Le jeu vidéo peut aussi former, éduquer, informer, ainsi que le démontre la tendance lourde du Serious Gaming.

Le jeu vidéo étant de plus en plus présent dans tous les cercles, ses règles et codes de mieux en mieux connues par le plus grand nombre, certains développeurs se sont demandés s’il ne serait pas intéressant d’utiliser ses genres, gameplays et maniabilités à d’autres causes que le divertissement: éducation, marketing, politique, publicité, formation… Si un Sim City ou un Civilization sensibilisent déjà à des problématiques de gestion, d’écologie, les Serious Games s’intéressent à des sujets plus précis, parfaitement délimités. Retour sur ce phénomène.

Pour retracer les origines des Serious Games, on peut sans doute remonter aux premiers jeux de Chris Crawford, et plus spécifiquement à Scram au début des années 1980. En effet, dans Scram, le joueur contrôle une centrale nucléaire et doit éviter son implosion. Dans Balance of Power, une simulation géopolitique sortie en 1985, Crawford poursuit dans sa quête de jeux sérieux en mettant le sort du monde entre les mains du joueur. Ici, c’est la Troisième Guerre mondiale qu’il s’agit d’éviter en opérant à des choix stratégiques. En fait, dès les années 1980, certains créateurs comprennent qu’il est possible d’embrasser d’autres champs d’investigation vidéoludique que le simple et pur divertissement. Et les militaires l’avaient déjà bien compris, en travaillant dès lors, et en collaboration avec des éditeurs/développeurs de jeux, sur des transformations de grand public. Le jeu d’arcade Battlezone, sorti en 1980, est par exemple développé sous deux formes bien distinctes, à direction de deux publics : la première, celle que connaissent tous les joueurs de l’époque, est jeu de tir en 3D fil-de-fer, la seconde, nommée The Bradley Trainer, est développée pour simuler les contrôles de tirs des tanks Bradley. Seule une version est alors livrée à l’armée, aujourd’hui perdue. On est ici plus proche du Serious Gaming, à savoir l’utilisation sérieuse, à des fins pédagogiques ou d’instruction, de jeux vidéo. Par exemple, les très historiques et documentés Assassin’s Creed servent parfois de base pour apprendre l’Histoire ou l’architecture de l’Italie de la Renaissance, ou de l’Amérique de la guerre de Sécession.

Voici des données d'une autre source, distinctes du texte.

Oropetium_20150105_18015, Oropetium_20150105_18031, Oropetium_20150105_18034, Oropetium_20150105_18064, Oropetium_20150105_18077, Oropetium_20150105_18088, Oropetium_20150105_18092, Oropetium_20150105_18138, Oropetium_20150105_18155, Oropetium_20150105_18179, Oropetium_20150105_18180, Oropetium_20150105_18236, Oropetium_20150105_18266, Oropetium_20150105_18278, Oropetium_20150105_18283, Oropetium_20150105_18284, Oropetium_20150105_18285, Oropetium_20150105_18289, Oropetium_20150105_18313, Oropetium_20150105_18321, Oropetium_20150105_18323, Oropetium_20150105_18325, Oropetium_20150105_18362, Oropetium_20150105_18375, Oropetium_20150105_18437,
Oropetium_20150105_18438, Oropetium_20150105_18454, Oropetium_20150105_18460, Oropetium_20150105_18510, Oropetium_20150105_18526, Oropetium_20150105_18566, Oropetium_20150105_18583, Oropetium_20150105_18621, Oropetium_20150105_18662, Oropetium_20150105_18671, Oropetium_20150105_18692, Oropetium_20150105_18693, Oropetium_20150105_18704, Oropetium_20150105_18728, Oropetium_20150105_18741, Oropetium_20150105_18756, Oropetium_20150105_18772, Oropetium_20150105_18775, Oropetium_20150105_18791, Oropetium_20150105_18819, Oropetium_20150105_18876, Oropetium_20150105_18904, Oropetium_20150105_18914, Oropetium_20150105_18978, Oropetium_20150105_18992,
Oropetium_20150105_19004, Oropetium_20150105_19088, Oropetium_20150105_19094, Oropetium_20150105_19109, Oropetium_20150105_19134, Oropetium_20150105_19148, Oropetium_20150105_19153, Oropetium_20150105_19172, Oropetium_20150105_19209, Oropetium_20150105_19450, Oropetium_20150105_19459, Oropetium_20150105_19460, Oropetium_20150105_19467, Oropetium_20150105_19470, Oropetium_20150105_19481, Oropetium_20150105_19519, Oropetium_20150105_19527, Oropetium_20150105_19529, Oropetium_20150105_19559, Oropetium_20150105_19569, Oropetium_20150105_19630, Oropetium_20150105_19665, Oropetium_20150105_19670, Oropetium_20150105_19701, Oropetium_20150105_19709,
Oropetium_20150105_19725, Oropetium_20150105_19739, Oropetium_20150105_19753, Oropetium_20150105_19759, Oropetium_20150105_19762, Oropetium_20150105_19770, Oropetium_20150105_19773, Oropetium_20150105_19783, Oropetium_20150105_19787, Oropetium_20150105_19802, Oropetium_20150105_19850, Oropetium_20150105_19891, Oropetium_20150105_19925, Oropetium_20150105_19942, Oropetium_20150105_19961, Oropetium_20150105_19994, Oropetium_20150105_20010, Oropetium_20150105_20013, Oropetium_20150105_20021, Oropetium_20150105_20035, Oropetium_20150105_20071, Oropetium_20150105_20083, Oropetium_20150105_20089, Oropetium_20150105_20100, Oropetium_20150105_20105,
Oropetium_20150105_20133, Oropetium_20150105_20177, Oropetium_20150105_20194, Oropetium_20150105_20203, Oropetium_20150105_20211, Oropetium_20150105_20225, Oropetium_20150105_20226, Oropetium_20150105_20246, Oropetium_20150105_20315, Oropetium_20150105_20334, Oropetium_20150105_20335, Oropetium_20150105_20429, Oropetium_20150105_20435, Oropetium_20150105_20450, Oropetium_20150105_20458, Oropetium_20150105_20462, Oropetium_20150105_20470, Oropetium_20150105_20475, Oropetium_20150105_20480, Oropetium_20150105_20481, Oropetium_20150105_20499, Oropetium_20150105_20504, Oropetium_20150105_20524, Oropetium_20150105_20554, Oropetium_20150105_20579,
Oropetium_20150105_20593, Oropetium_20150105_20611, Oropetium_20150105_20630, Oropetium_20150105_20635, Oropetium_20150105_20648, Oropetium_20150105_20677, Oropetium_20150105_20689, Oropetium_20150105_20690, Oropetium_20150105_20697, Oropetium_20150105_20716, Oropetium_20150105_20717, Oropetium_20150105_20718, Oropetium_20150105_20730, Oropetium_20150105_20763, Oropetium_20150105_20771, Oropetium_20150105_20772, Oropetium_20150105_20790, Oropetium_20150105_20801, Oropetium_20150105_20807, Oropetium_20150105_20814, Oropetium_20150105_20818, Oropetium_20150105_20827, Oropetium_20150105_20845, Oropetium_20150105_20846, Oropetium_20150105_20853,
Oropetium_20150105_20885, Oropetium_20150105_20897, Oropetium_20150105_20898, Oropetium_20150105_20926, Oropetium_20150105_20960, Oropetium_20150105_20988, Oropetium_20150105_20998, Oropetium_20150105_21046, Oropetium_20150105_21058, Oropetium_20150105_21079, Oropetium_20150105_21080, Oropetium_20150105_21085, Oropetium_20150105_21116, Oropetium_20150105_21134, Oropetium_20150105_21146, Oropetium_20150105_21191, Oropetium_20150105_21244, Oropetium_20150105_21247, Oropetium_20150105_21255, Oropetium_20150105_21266, Oropetium_20150105_21271, Oropetium_20150105_21282, Oropetium_20150105_21286, Oropetium_20150105_21308, Oropetium_20150105_21318,
Oropetium_20150105_21329, Oropetium_20150105_21338, Oropetium_20150105_21339, Oropetium_20150105_21348, Oropetium_20150105_21362, Oropetium_20150105_21372, Oropetium_20150105_21402, Oropetium_20150105_21415, Oropetium_20150105_21456, Oropetium_20150105_21476, Oropetium_20150105_21487, Oropetium_20150105_21498, Oropetium_20150105_21534, Oropetium_20150105_21541, Oropetium_20150105_21543, Oropetium_20150105_21547, Oropetium_20150105_21550, Oropetium_20150105_21581, Oropetium_20150105_21601, Oropetium_20150105_21639, Oropetium_20150105_21683, Oropetium_20150105_21725, Oropetium_20150105_21742, Oropetium_20150105_21755, Oropetium_20150105_21769,
Oropetium_20150105_21783, Oropetium_20150105_21793, Oropetium_20150105_21795, Oropetium_20150105_21798, Oropetium_20150105_21828, Oropetium_20150105_21855, Oropetium_20150105_21856, Oropetium_20150105_21878, Oropetium_20150105_21884, Oropetium_20150105_21896, Oropetium_20150105_21920, Oropetium_20150105_21934, Oropetium_20150105_21938, Oropetium_20150105_21944, Oropetium_20150105_21965, Oropetium_20150105_21991, Oropetium_20150105_22001, Oropetium_20150105_22002, Oropetium_20150105_22018, Oropetium_20150105_22027, Oropetium_20150105_22037, Oropetium_20150105_22048, Oropetium_20150105_22052, Oropetium_20150105_22098, Oropetium_20150105_22121,
Oropetium_20150105_22125, Oropetium_20150105_22141, Oropetium_20150105_22155, Oropetium_20150105_22163, Oropetium_20150105_22168, Oropetium_20150105_22172, Oropetium_20150105_22181, Oropetium_20150105_22185, Oropetium_20150105_22191, Oropetium_20150105_22199, Oropetium_20150105_22216, Oropetium_20150105_22250, Oropetium_20150105_22257, Oropetium_20150105_22258, Oropetium_20150105_22263, Oropetium_20150105_22301, Oropetium_20150105_22346, Oropetium_20150105_22349, Oropetium_20150105_22353, Oropetium_20150105_22377, Oropetium_20150105_22380, Oropetium_20150105_22391, Oropetium_20150105_22403, Oropetium_20150105_22434, Oropetium_20150105_22437,
Oropetium_20150105_22484, Oropetium_20150105_22485, Oropetium_20150105_22509, Oropetium_20150105_22510, Oropetium_20150105_22532, Oropetium_20150105_22558, Oropetium_20150105_22567, Oropetium_20150105_22585, Oropetium_20150105_22598, Oropetium_20150105_22610, Oropetium_20150105_22611, Oropetium_20150105_22684, Oropetium_20150105_22742, Oropetium_20150105_22752, Oropetium_20150105_22763, Oropetium_20150105_22848, Oropetium_20150105_22876, Oropetium_20150105_22903, Oropetium_20150105_22921, Oropetium_20150105_22924, Oropetium_20150105_22936, Oropetium_20150105_22978, Oropetium_20150105_23010, Oropetium_20150105_23026, Oropetium_20150105_23056,
Oropetium_20150105_23067, Oropetium_20150105_23082, Oropetium_20150105_23091, Oropetium_20150105_23103, Oropetium_20150105_23104, Oropetium_20150105_23119, Oropetium_20150105_23147, Oropetium_20150105_23205, Oropetium_20150105_23208, Oropetium_20150105_23217, Oropetium_20150105_23219, Oropetium_20150105_23220, Oropetium_20150105_23230, Oropetium_20150105_23231, Oropetium_20150105_23233, Oropetium_20150105_23256, Oropetium_20150105_23287, Oropetium_20150105_23312, Oropetium_20150105_23332, Oropetium_20150105_23338, Oropetium_20150105_23348, Oropetium_20150105_23350, Oropetium_20150105_23364, Oropetium_20150105_23365, Oropetium_20150105_23369,
Oropetium_20150105_23387, Oropetium_20150105_23428, Oropetium_20150105_23461, Oropetium_20150105_23462, Oropetium_20150105_23467, Oropetium_20150105_23545, Oropetium_20150105_23551, Oropetium_20150105_23580, Oropetium_20150105_23594, Oropetium_20150105_23624, Oropetium_20150105_23631, Oropetium_20150105_23632, Oropetium_20150105_23633, Oropetium_20150105_23649, Oropetium_20150105_23700, Oropetium_20150105_23705, Oropetium_20150105_23749, Oropetium_20150105_23774, Oropetium_20150105_23803, Oropetium_20150105_23806, Oropetium_20150105_23807, Oropetium_20150105_23811, Oropetium_20150105_23815, Oropetium_20150105_23820, Oropetium_20150105_23826,
Oropetium_20150105_23838, Oropetium_20150105_23851, Oropetium_20150105_23884, Oropetium_20150105_23888, Oropetium_20150105_23889, Oropetium_20150105_23965, Oropetium_20150105_23972, Oropetium_20150105_23977, Oropetium_20150105_24010, Oropetium_20150105_24046, Oropetium_20150105_24052, Oropetium_20150105_24166, Oropetium_20150105_24182, Oropetium_20150105_24197, Oropetium_20150105_24202, Oropetium_20150105_24212, Oropetium_20150105_24243, Oropetium_20150105_24246, Oropetium_20150105_24278, Oropetium_20150105_24279, Oropetium_20150105_24288, Oropetium_20150105_24292, Oropetium_20150105_24293, Oropetium_20150105_24298, Oropetium_20150105_24316,
Oropetium_20150105_24340, Oropetium_20150105_24349, Oropetium_20150105_24368, Oropetium_20150105_24386, Oropetium_20150105_24395, Oropetium_20150105_24405, Oropetium_20150105_24410, Oropetium_20150105_24421, Oropetium_20150105_24430, Oropetium_20150105_24456, Oropetium_20150105_24473, Oropetium_20150105_24474, Oropetium_20150105_24550, Oropetium_20150105_24565, Oropetium_20150105_24575, Oropetium_20150105_24592, Oropetium_20150105_24596, Oropetium_20150105_24619, Oropetium_20150105_24620, Oropetium_20150105_24651, Oropetium_20150105_24701, Oropetium_20150105_24740, Oropetium_20150105_24767, Oropetium_20150105_24789, Oropetium_20150105_24806,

Plus ambitieux, le jeu de tir tactique America’s Army (2002) est un des premiers Serious Games a avoir été créé par et pour l’armée américaine. Son objectif ? Divertir, oui, enrôler sans aucun doute, mais aussi donner aux joueurs une vision réaliste d’un conflit. Plus récent, Full Spectrum Warrior a d’abord été mis en chantier par Institute for Creative Technologies (ICT, établi en 1999 sur des fonds de l’armée américaine), avant d’être développé par THQ. L’objectif poursuivi est simple : créer des simulations de combat moins onéreuses que les stations de simulation alors en usage dans les camps d’entrainement, et principalement en recourant aux technologies du moment (Xbox et PS2) et à des partenaires extérieurs. A partir de Full Spectrum Warrior, plusieurs Serious Games (Full Spectrum Leader, Full Spectrum Command) sont crées au sein d’ICT uniquement à destination de l’armée. Mais les Serious Games ne s’arrêtent pas à simuler conflits et guerres…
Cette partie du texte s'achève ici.